BEGIN

Cannabinoid receptors (CNR)
Homo sapiens, HGNC gene groups

The cannabinoid receptors are a class of cell membrane receptors under the G protein-coupled receptor superfamily. As is typical of G protein-coupled receptors, the cannabinoid receptors contain seven transmembrane spanning domains. Cannabinoid receptors are activated by three major groups of ligands, endocannabinoids (produced by the mammalian body), plant cannabinoids (such as THC, produced by the cannabis plant) and synthetic cannabinoids (such as HU-210 ). All of the endocannabinoids and plant cannabinoids are lipophilic, i.e. fat soluble, compounds.  There are currently two known subtypes, termed CB 1 and CB 2. The CB 1 receptor is expressed mainly in the brain ( central nervous system or 'CNS'), but also in the lungs, liver and kidneys. The CB 2 receptor is expressed mainly in the immune system and in hematopoietic cells. Mounting evidence suggests that there are novel cannabinoid receptors that is, non-CB 1 and non-CB 2, which are expressed in endothelial cells and in the CNS. In 2007, the binding of several cannabinoids to a G protein-coupled receptor (GPCR) in the brain was described.   The protein sequences of CB 1 and CB 2 receptors are about 44% similar. When only the transmembrane regions of the receptors are considered, amino acid similarity between the two receptor subtypes is approximately 68%. In addition, minor variations in each receptor have been identified. Cannabinoids bind reversibly and stereo-selectively to the cannabinoid receptors. Subtype selective cannabinoids have been developed which theoretically may have advantages for treatment of certain diseases such as obesity.

Identifier: HGNC group 202
Parent terms: subgroup of Lipid like receptors

Members (2):
- CNR2 (cannabinoid receptor 2)
- CNR1 (cannabinoid receptor 1)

END

◆ Task requirements ◆
Nothing but the lines from the first line of the data through the line with "Homo sapiens, HGNC gene groups" should be returned, exactly as they appear, both ends included.

◆ Your solution ◆
Cannabinoid receptors (CNR)
Homo sapiens, HGNC gene groups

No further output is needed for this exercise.